Singl use plastic bages. Photo by Divotomezove. Wikimedia Commons

So, what have Deborah and I done to reduce our use of plastics?

  1. We now buy our orange juice as frozen concentrate instead of ready-to-drink juice in plastic jugs.
  2. We now only buy milk in half-gallon, cardboard containers instead of the gallon, plastic jugs.
  3. We only buy eggs in cardboard egg cartons.
  4. We stopped buying lettuce and other salad veggies pre-packaged in plastic containers. Now we buy loose produce and bring it home in our re-useable, cloth bags.
  5. We buy bulk kitty litter from the local pet store and fill-up our reuseable litter pail as needed.
  6. We buy meat and chicken etc. directly at the meat counter and get it wrapped in paper.
  7. We buy yogurt in as large a container as possible instead of whole slew of small containers.
  8. We continue to use our re-useable water bottles and also our reuseable grocery/shopping bags.
  9. If we have soda, we buy it in recyclable, aluminum cans instead of plastic bottles or jugs.
  10. Laundry soaps, dishwasher detergents, shampoos and contitioners are now available in paper packed and bar forms. No plastic bottles!
  11. When we go to a restaurant, we take our own, reuseable containers for any leftovers.

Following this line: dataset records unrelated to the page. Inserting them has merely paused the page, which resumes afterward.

# Mur regulon

Organism: Brucella melitensis 16M
Source: RegPrecise 3
Regulator type: Transcription factor
Regulation mode: repressor
Size: 2 genes in 2 operons
Method: comparative genomics reconstruction; positions are relative to the first gene's start codon

Regulated operons:
Operon irr1
  Site: ATTGCAAACCATTTGCAAT at -200 (score 6)
  irr1 (BMEI1563): Iron-responsive regulator Irr paralog
Operon mntH
  Site: AATGCAAATAGTTTGCAAC at -44 (score 5.3)
  mntH (BMEI0569): Manganese transport protein MntH

Biological process: Manganese homeostasis
Effector: Iron ion, (Fe2+)
Regulator family: FUR
Regulator locus tag: BMEI0375
Regulog: Mur - Rhizobiales
carbamoyl-phosphate synthase / aspartate carbamoyltransferase
KEGG ortholog K11541
Symbol: URA2
EC: 6.3.5.5, 2.1.3.2

## Reactions catalysed
  L-Glutamine + H2O <=> L-Glutamate + Ammonia (R00256)
  2 ATP + L-Glutamine + HCO3- + H2O <=> 2 ADP + Orthophosphate + L-Glutamate + Carbamoyl phosphate (R00575)
  ATP + Carbamate <=> ADP + Carbamoyl phosphate (R01395)
  Carbamoyl phosphate + L-Aspartate <=> Orthophosphate + N-Carbamoyl-L-aspartate (R01397)
  ATP + HCO3- <=> ADP + Carboxyphosphate (R10948)
  Ammonia + Carboxyphosphate <=> Carbamate + Orthophosphate (R10949)

## Pathways
  Arginine biosynthesis (map00220)
  Pyrimidine metabolism (map00240)
  Alanine, aspartate and glutamate metabolism (map00250)
  Metabolic pathways (map01100)
  Biosynthesis of secondary metabolites (map01110)
  Biosynthesis of cofactors (map01240)

## Modules
  De novo pyrimidine biosynthesis, glutamine (+ PRPP) => UMP (M00051)

## Functional classification
  Enzymes > 2. Transferases > 2.1  Transferring one-carbon groups > 2.1.3  Carboxy- and carbamoyltransferases > 2.1.3.2  aspartate carbamoyltransferase
  Enzymes > 6. Ligases > 6.3  Forming carbon-nitrogen bonds > 6.3.5  Carbon-nitrogen ligases with glutamine as amido-N-donor > 6.3.5.5  carbamoyl-phosphate synthase (glutamine-hydrolysing)

## Genes in model organisms
  Saccharomyces cerevisiae (budding yeast): URA2
  Schizosaccharomyces pombe (fission yeast): ura1

## Cross-references
  GO: 0004088 0004070

## References
  Souciet JL et al. Organization of the yeast URA2 gene: identification of a defective dihydroorotase-like domain in the multifunctional carbamoylphosphate synthetase-aspartate transcarbamylase complex. Gene 79:59-70 (1989) PMID:2570735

It is hard to completely eliminate plastics from your life, but we are working toward a more sustainable home ecosystem!

By the way, the new Colorado law banning the distribution of single use plastic bags is being widely ignored by many of the stores in our area! There are still thousands of available bags at the checkouts of our grocery stores and for delivery of take-out food from restaurants. Things change, but slowly!